Одно из последних сражений Диего даст не во дворце, построенном для народа, не в музее, а в зале ресторана отеля "Прадо". Там будет висеть его картина, которую можно считать автобиографической, местами даже карикатурной: "Воскресный послеполуденный сон в парке Аламеда". На этой картине люди, сыгравшие важную роль в его жизни, стоят во весь рост, точно призраки. Здесь и график Хосе Гуадалупе Посада, добродушный великан, об руку со Смертью, развязной девицей в наряде стиля модерн, здесь и сама Фрида рядом с Хосе Марти, в платье теуаны, со знаками инь и ян на лбу, стоит, положив руку на плечо своего единственного сына Диего, мальчика лет двенадцати на вид – в этом возрасте Диего Ривера поступил в Академию Сан-Карлос. На картине написана фраза, которую произнес в 1838 году Игнасио Рамирес30: «Бога не существует». Вызов не остался незамеченным: студенты изрезали картину ножами и соскоблили кощунственную надпись.
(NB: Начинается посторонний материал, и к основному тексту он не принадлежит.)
One subsystem of 16bestgem Ascophyllum nodosum MALE, a genome-scale metabolic model of Ascophyllum nodosum: 3 reactions and 18 genes.

- S-adenosyl-L-methionine + 3-demethylubiquinol-9 → H+ + ubiquinol-9 + S-adenosyl-L-homocysteine in the cytosol. 2-octaprenyl-3-methyl-5-hydroxy-6-methoxy-1,4-benzoquinone methyltransferase, encoded by (A_nodosum_M_contig439_2_1) or (A_nodosum_M_contig234_18_1) or (A_nodosum_M_contig545_45_1).
- all-trans-nonaprenyl diphosphate + 4-Hydroxybenzoate → 4-hydroxy-3-nonaprenylbenzoate + diphosphate in the cytosol. solanesyl-diphosphate:4-hydroxybenzoate nonaprenyltransferase, encoded by (A_nodosum_M_contig511_28_1) or (A_nodosum_M_contig1639_10_2).
- S-adenosyl-L-methionine + 2-methoxy-6-all trans-nonaprenyl-1,4-benzoquinol → H+ + 6-methoxy-3-methyl-2-all-trans-nonaprenyl-1,4-benzoquinol + S-adenosyl-L-homocysteine in the cytosol. RXN-9242, encoded by (A_nodosum_M_contig2507_2_3) or (A_nodosum_M_contig396_6_1) or (A_nodosum_M_contig479_15_3 and A_nodosum_M_contig1538_5_1 and A_nodosum_M_contig2977_2_1 and A_nodosum_M_contig182_36_3) or (A_nodosum_M_contig288_28_1) or (A_nodosum_M_contig4255_11_1 and A_nodosum_M_contig3180_25_1) or (A_nodosum_M_contig7_48_5) or (A_nodosum_M_contig947_28_1) or (A_nodosum_M_contig469_22_2) or (A_nodosum_M_contig974_7_1).

Genes: A_nodosum_M_contig439_2_1, A_nodosum_M_contig234_18_1, A_nodosum_M_contig545_45_1, A_nodosum_M_contig511_28_1, A_nodosum_M_contig1639_10_2, A_nodosum_M_contig2507_2_3, A_nodosum_M_contig396_6_1, A_nodosum_M_contig479_15_3, A_nodosum_M_contig1538_5_1, A_nodosum_M_contig2977_2_1, A_nodosum_M_contig182_36_3, A_nodosum_M_contig288_28_1, A_nodosum_M_contig4255_11_1, A_nodosum_M_contig3180_25_1, A_nodosum_M_contig7_48_5, A_nodosum_M_contig947_28_1, A_nodosum_M_contig469_22_2, A_nodosum_M_contig974_7_1

Subsystem: ubiquinol-9 biosynthesis (prokaryotic)
Organism: Mus musculus (translated from human by orthology)

Regulation collected from pathway and interaction resources:
1. Il36a (Interleukin-36 alpha) acts on [this gene product] [CellTalkDB, UniProt; PMID 29180446]
2. Il36b (Interleukin-36 beta) acts on [this gene product] [CellTalkDB, UniProt; PMID 25673295]
3. Il36g acts on [this gene product] [CellTalkDB, UniProt; PMID 25673295]
4. Binding partners, no direction known: Mcm6 [HPRD, SPIKE; PMID 16189514]; Skil [HPRD, SPIKE; PMID 15231748]; Ssbp2 [HINT, HPRD, SPIKE; PMID 33961781, 16189514]; Ssbp3 [HuRI, IntAct; PMID 25416956, 32296183]; Ssbp4 [HPRD, HuRI, IntAct, SPIKE; PMID 16189514, 32296183]

Target: Il36rn
Identifier: Q9QYY1
Protein name: Interleukin-36 receptor antagonist protein
# Biosynthesis of various plant secondary metabolites - Sorghum bicolor (sorghum)
KEGG pathway sbi00999
Organism: Sorghum bicolor (sorghum) (Eukaryotes > Plants > Monocots > Grass family)
Class: Metabolism > Biosynthesis of other secondary metabolites

[Mugineic acid biosynthesis, methionine => 3-epihydroxymugineic acid (module M00953, complete in this genome)]
(1) L-Methionine => S-Adenosyl-L-methionine. Orthophosphate + Diphosphate + S-Adenosyl-L-methionine <=> ATP + L-Methionine + H2O (R00177, EC 2.5.1.6). Catalysed by S-adenosylmethionine synthetase: 110433826, 8060304, 8071284.
(2) S-Adenosyl-L-methionine => Nicotianamine. 3 S-Adenosyl-L-methionine <=> 3 5'-Methylthioadenosine + Nicotianamine (R00075, EC 2.5.1.43). Catalysed by nicotianamine synthase: 110435426, 8057220, 8077509.
(3) Nicotianamine => 3''-Deamino-3''-oxonicotianamine. Nicotianamine + 2-Oxoglutarate <=> 3''-Deamino-3''-oxonicotianamine + L-Glutamate (R07277, EC 2.6.1.80). Catalysed by nicotianamine aminotransferase: 110433086, 8081150.
(4) 3''-Deamino-3''-oxonicotianamine => 2'-Deoxymugineic acid. 2'-Deoxymugineic acid + NAD+ <=> 3''-Deamino-3''-oxonicotianamine + NADH + H+ (R07141, EC 1.1.1.285). Catalysed by 3''-deamino-3''-oxonicotianamine reductase: 110436329, 8056832, 8065837, 8065839, 8065840, 8065841, 8065842, 8066018, 8083403, 8083891, 8083892, 8086255. Alternatively: 2'-Deoxymugineic acid + NADP+ <=> 3''-Deamino-3''-oxonicotianamine + NADPH + H+ (R07142, EC 1.1.1.285). Catalysed by 3''-deamino-3''-oxonicotianamine reductase: 110436329, 8056832, 8065837, 8065839, 8065840, 8065841, 8065842, 8066018, 8083403, 8083891, 8083892, 8086255.
(5) 2'-Deoxymugineic acid => Mugineic acid. 2'-Deoxymugineic acid + 2-Oxoglutarate + Oxygen <=> Mugineic acid + Succinate + CO2 (R07185, EC 1.14.11.24). Catalysed by 2'-deoxymugineic-acid 2'-dioxygenase / mugineic-acid 3-dioxygenase: 8060703, 8064596.
(6) Mugineic acid => 3-Epihydroxymugineic acid. Mugineic acid + 2-Oxoglutarate + Oxygen <=> 3-Epihydroxymugineic acid + Succinate + CO2 (R07186, EC 1.14.11.25). Catalysed by 2'-deoxymugineic-acid 2'-dioxygenase / mugineic-acid 3-dioxygenase: 8060703, 8064596.
(7) From the product of step 4: 2'-Deoxymugineic acid => 3-Epihydroxy-2'-deoxymugineic acid. 2'-Deoxymugineic acid + 2-Oxoglutarate + Oxygen <=> 3-Epihydroxy-2'-deoxymugineic acid + Succinate + CO2 (R07187, EC 1.14.11.25). Catalysed by 2'-deoxymugineic-acid 2'-dioxygenase / mugineic-acid 3-dioxygenase: 8060703, 8064596.
(8) 3-Epihydroxy-2'-deoxymugineic acid => 3-Epihydroxymugineic acid. 3-Epihydroxy-2'-deoxymugineic acid + 2-Oxoglutarate + Oxygen <=> 3-Epihydroxymugineic acid + Succinate + CO2 (R12826, EC 1.14.11.24). Catalysed by 2'-deoxymugineic-acid 2'-dioxygenase / mugineic-acid 3-dioxygenase: 8060703, 8064596.

[Further reactions]
(+)-Pinoresinol => Lariciresinol. Lariciresinol + NADP+ <=> (+)-Pinoresinol + NADPH + H+ (R10225, EC 1.23.1.1). Catalysed by pinoresinol/lariciresinol reductase: 110429729, 110429730.
Lariciresinol => Secoisolariciresinol. Secoisolariciresinol + NADP+ <=> Lariciresinol + NADPH + H+ (R10226, EC 1.23.1.2). Catalysed by pinoresinol/lariciresinol reductase: 110429729, 110429730.
Indoleglycerol phosphate => Indole. Indoleglycerol phosphate <=> Indole + D-Glyceraldehyde 3-phosphate (R02340, EC 4.1.2.8). Catalysed by indole-3-glycerol-phosphate lyase: 8061167, 8081255.
DIBOA => DIBOA-glucoside. UDP-glucose + DIBOA <=> UDP + DIBOA-glucoside (R07426, EC 2.4.1.202). Catalysed by UDP-glucosyltransferase BX8/BX9: 110430107, 8069138, 8079707, 8079708.
DIBOA-glucoside => TRIBOA-glucoside. DIBOA-glucoside + 2-Oxoglutarate + Oxygen <=> TRIBOA-glucoside + Succinate + CO2 (R08972, EC 1.14.11.59). Catalysed by 2,4-dihydroxy-1,4-benzoxazin-3-one-glucoside dioxygenase: 8070754.
(-)-Pinoresinol => (-)-Lariciresinol. (-)-Lariciresinol + NADP+ <=> (-)-Pinoresinol + NADPH + H+ (R10227, EC 1.23.1.3). Catalysed by pinoresinol/lariciresinol reductase: 110429729, 110429730.
(-)-Lariciresinol => (+)-Secoisolariciresinol. (+)-Secoisolariciresinol + NADP+ <=> (-)-Lariciresinol + NADPH + H+ (R10228, EC 1.23.1.4). Catalysed by pinoresinol/lariciresinol reductase: 110429729, 110429730.
cis-beta-D-Glucosyl-2-hydroxycinnamate => cis-2-Hydroxycinnamate. cis-beta-D-Glucosyl-2-hydroxycinnamate + H2O <=> cis-2-Hydroxycinnamate + D-Glucose (R04998, EC 3.2.1.21). Catalysed by beta-glucosidase: 110430537, 110432520, 8054201, 8055877, 8057232, 8058170, 8058701, 8058703, 8062700, 8067457, 8072863, 8073570, 8076731, 8078677, 8082425, 8083305; beta-glucosidase: 110430318, 110431790, 110437359, 8057509, 8069922, 8069923, 8072136, 8085936; beta-glucosidase: 110432056, 110433494, 8062935, 8062936, 8064478, 8064479, 8064482, 8064483, 8064485, 8064486, 8064487, 8064488, 8065109, 8073124, 8075927, 8075928.
3-Dehydroshikimate => 3,5-Dehydroshikimate. 3-Dehydroshikimate + NADP+ <=> 3,5-Dehydroshikimate + NADPH + H+ (R12885, EC 1.1.1.25). Catalysed by 3-dehydroquinate dehydratase / shikimate dehydrogenase: 8067235, 8067236, 8074937.
Gallate => 1-O-Galloyl-beta-D-glucose. UDP-glucose + Gallate <=> UDP + 1-O-Galloyl-beta-D-glucose (R03297, EC 2.4.1.136). Catalysed by gallate 1-beta-glucosyltransferase: 8060814, 8060816.

[Modules complete in this genome]
Mugineic acid biosynthesis, methionine => 3-epihydroxymugineic acid (M00953)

За этим последовала кампания в прессе, которая даже обрадовала Диего: теперь он снова со всем пылом юности мог обрушиться на ханжей и исконного врага народа – католическое духовенство. В послевоенной Мексике господствовала политика примирения, власть стремилась к союзу с буржуазией и крупными землевладельцами. Поэтому картина в отеле "Прадо" – из-за нее архиепископ отказался освятить помещение – не просто вызов, это попытка воскресить бунтарский дух Мексики, столь дорогой сердцу Диего Риверы. "В социальном смысле, – напишет он позднее в "Индисе", – искусство всегда по сути своей прогрессивно, а значит, разрушительно, ибо прогресс в искусстве невозможен без организованного разрушения, то есть революции".
В разговоре с журналистами он заметит, что если такую фразу в 1838 году можно было произнести публично, а сто десять лет спустя нельзя поместить на картине, то свобода, завоеванная Бенито Хуаресом, утрачена и надо снова начинать борьбу за независимость.